### What this task involves
Below are records; reproduce exactly the lines from the first through the one containing "4-(cytidine 5-diphospho)-2-C-methyl-D-erythritol kinase".

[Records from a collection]
***

One subsystem of AGORA2 Escherichia coli KTE2, a genome-scale metabolic model of Escherichia coli KTE2, version 2.01: 20 reactions and 16 genes.

reaction | equation | compartment | EC | gene rule | PMID
1-deoxy-D-xylulose 5-phosphate synthase | Glyceraldehyde 3-phosphate + H+ + Pyruvate -> CO2 + 1-deoxy-D-xylulose 5-phosphate | cytosol | 4.1.3.37 | 1169324.3.1126.peg | -
1-deoxy-D-xylulose reductoisomerase, reversible | 1-deoxy-D-xylulose 5-phosphate + H+ + NADPH <-> 2-C-methyl-D-erythritol 4-phosphate + NADP+ | cytosol | 1.1.1.267 | WCA_RS16890 or WP_000811923.1 | -
2-C-methyl-D-erythritol 4-phosphate cytidylyltransferase | 2-C-methyl-D-erythritol 4-phosphate + CTP + H+ -> 4-(cytidine 5-diphospho)-2-C-methyl-D-erythritol + Diphosphate | cytosol | 2.7.7.60 | WCA_RS02995 or WP_000246141.1 | -
4-(cytidine 5-diphospho)-2-C-methyl-D-erythritol kinase | 4-(cytidine 5-diphospho)-2-C-methyl-D-erythritol + ATP -> 2-phospho-4-(cytidine 5-diphospho)-2-C-methyl-D-erythritol + ADP + H+ | cytosol | 2.7.1.148 | WCA_RS14260 | -
2-C-methyl-D-erythritol 2,4-cyclodiphosphate synthase | 2-phospho-4-(cytidine 5-diphospho)-2-C-methyl-D-erythritol -> 2-C-methyl-D-erythritol 2,4-cyclodiphosphate + CMP | cytosol | 4.6.1.12 | WCA_RS03000 or WP_001219242.1 | -
2C-methyl-D-erythritol 2,4 cyclodiphosphate dehydratase | 2-C-methyl-D-erythritol 2,4-cyclodiphosphate + NADH -> 1-hydroxy-2-methyl-2-(E)-butenyl 4-diphosphate + H2O + NAD+ | cytosol | 1.17.7.1 | WCA_RS04100 | -
1-hydroxy-2-methyl-2-(E)-butenyl 4-diphosphate reductase (dmpp) | 1-hydroxy-2-methyl-2-(E)-butenyl 4-diphosphate + H+ + NADH -> Dimethylallyl diphosphate + H2O + NAD+ | cytosol | 1.17.1.2 | WCA_RS17580 or WP_001166395.1 | -
Dimethylallyl-diphosphate:aspulvinone-E dimethylallyltransferase | Aspulvinone E + 2 Dimethylallyl diphosphate <-> Aspulvinone H + 2 Diphosphate | cytosol | - | WCA_RS19665 | -
4-hydroxy-3-methylbut-2-enyl diphosphate reductase (NADP), reversible | 1-hydroxy-2-methyl-2-(E)-butenyl 4-diphosphate + H+ + NADPH <-> Dimethylallyl diphosphate + H2O + NADP+ | cytosol | 1.17.1.2 | WCA_RS17580 or WP_001166395.1 | -
dimethylallyl-diphosphate:leachianone-G 2-dimethylallyltransferase | Dimethylallyl diphosphate + Leachianone G <-> Diphosphate + Sophoraflavanone G | cytosol | - | WCA_RS19035 | -
dimethylallyl-diphosphate:naringenin 8-dimethylallyltransferase | Dimethylallyl diphosphate + Naringenin <-> Flavaprenin + Diphosphate | cytosol | - | WCA_RS20310 | -
1-hydroxy-2-methyl-2-(E)-butenyl 4-diphosphate reductase (ipdp) | 1-hydroxy-2-methyl-2-(E)-butenyl 4-diphosphate + H+ + NADH -> H2O + Isopentenyl diphosphate + NAD+ | cytosol | 1.17.1.2 | WCA_RS17580 or WP_001166395.1 | -
geranylgeranyltranstransferase | 2-trans,6-trans,10-trans-geranylgeranyl diphosphate(3-) + Isopentenyl diphosphate -> all-trans-Pentaprenyl diphosphate + Diphosphate | cytosol | 2.5.1.81 | WCA_RS00390 | -
trans-pentaprenyltranstransferase | Isopentenyl diphosphate + all-trans-Pentaprenyl diphosphate -> all-trans-Hexaprenyl diphosphate + Diphosphate | cytosol | 2.5.1.90 | WCA_RS00390 | -
trans-hexaprenyltranstransferase | all-trans-Hexaprenyl diphosphate + Isopentenyl diphosphate -> all-trans-Heptaprenyl diphosphate + Diphosphate | cytosol | 2.5.1.30 | WCA_RS00390 | -
all-trans-Heptaprenyltransferase | all-trans-Heptaprenyl diphosphate + Isopentenyl diphosphate -> all-trans-Octaprenyl diphosphate + Diphosphate | cytosol | 2.5.1.90 | WCA_RS00390 | -
prenyl transferase | Farnesyl diphosphate + 4 Isopentenyl diphosphate -> all-trans-Heptaprenyl diphosphate + 4 Diphosphate | cytosol | 2.5.1.30 | - | -
isopentenyl-diphosphateNAD(P)+ oxidoreductase | 1-hydroxy-2-methyl-2-(E)-butenyl 4-diphosphate + H+ + NADPH -> H2O + Isopentenyl diphosphate + NADP+ | cytosol | 1.17.1.2 | WCA_RS17580 or WP_001166395.1 | -
S-prenyl-L-cysteine:oxygen oxidoreductase | H2O + O2 + Prenyl-L-cysteine -> L-cysteine + Hydrogen peroxide + Prenal | cytosol | - | WP_001305659.1 | -
solanesyl-diphosphate:4-hydroxybenzoate nonaprenyltransferase | 4-hydroxybenzoate + all-trans-Nonaprenyl diphosphate; solanesyl diphosphate <-> Nonaprenyl-4-hydroxybenzoate + Diphosphate | cytosol | - | WCA_RS19665 | -

Subsystem: Terpenoid backbone biosynthesis
Pathway: Degradation of flavonoids - Salmonella enterica subsp. enterica serovar Enteritidis EC20090332
KEGG pathway senv00946
Organism: Salmonella enterica subsp. enterica serovar Enteritidis EC20090332 (Prokaryotes > Bacteria > Enterobacteria > Salmonella)
Class: Metabolism > Biosynthesis of other secondary metabolites

[Reactions]
- Daidzin => Daidzein. Daidzin + H2O <=> Daidzein + beta-D-Glucose (R13051, EC 3.2.1.21). Catalysed by beta-glucosidase: AU39_10925.
- Genistin => Genistein. Genistin + H2O <=> Genistein + beta-D-Glucose (R13052, EC 3.2.1.21). Catalysed by beta-glucosidase: AU39_10925.
- Isoquercitrin => Quercetin. Isoquercitrin + H2O <=> Quercetin + beta-D-Glucose (R13065, EC 3.2.1.21). Catalysed by beta-glucosidase: AU39_10925.
- Naringenin 7-O-beta-D-glucoside => Naringenin. Naringenin 7-O-beta-D-glucoside + H2O <=> Naringenin + beta-D-Glucose (R13081, EC 3.2.1.21). Catalysed by beta-glucosidase: AU39_10925.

***

### Exercise output
One subsystem of AGORA2 Escherichia coli KTE2, a genome-scale metabolic model of Escherichia coli KTE2, version 2.01: 20 reactions and 16 genes.

reaction | equation | compartment | EC | gene rule | PMID
1-deoxy-D-xylulose 5-phosphate synthase | Glyceraldehyde 3-phosphate + H+ + Pyruvate -> CO2 + 1-deoxy-D-xylulose 5-phosphate | cytosol | 4.1.3.37 | 1169324.3.1126.peg | -
1-deoxy-D-xylulose reductoisomerase, reversible | 1-deoxy-D-xylulose 5-phosphate + H+ + NADPH <-> 2-C-methyl-D-erythritol 4-phosphate + NADP+ | cytosol | 1.1.1.267 | WCA_RS16890 or WP_000811923.1 | -
2-C-methyl-D-erythritol 4-phosphate cytidylyltransferase | 2-C-methyl-D-erythritol 4-phosphate + CTP + H+ -> 4-(cytidine 5-diphospho)-2-C-methyl-D-erythritol + Diphosphate | cytosol | 2.7.7.60 | WCA_RS02995 or WP_000246141.1 | -
4-(cytidine 5-diphospho)-2-C-methyl-D-erythritol kinase | 4-(cytidine 5-diphospho)-2-C-methyl-D-erythritol + ATP -> 2-phospho-4-(cytidine 5-diphospho)-2-C-methyl-D-erythritol + ADP + H+ | cytosol | 2.7.1.148 | WCA_RS14260 | -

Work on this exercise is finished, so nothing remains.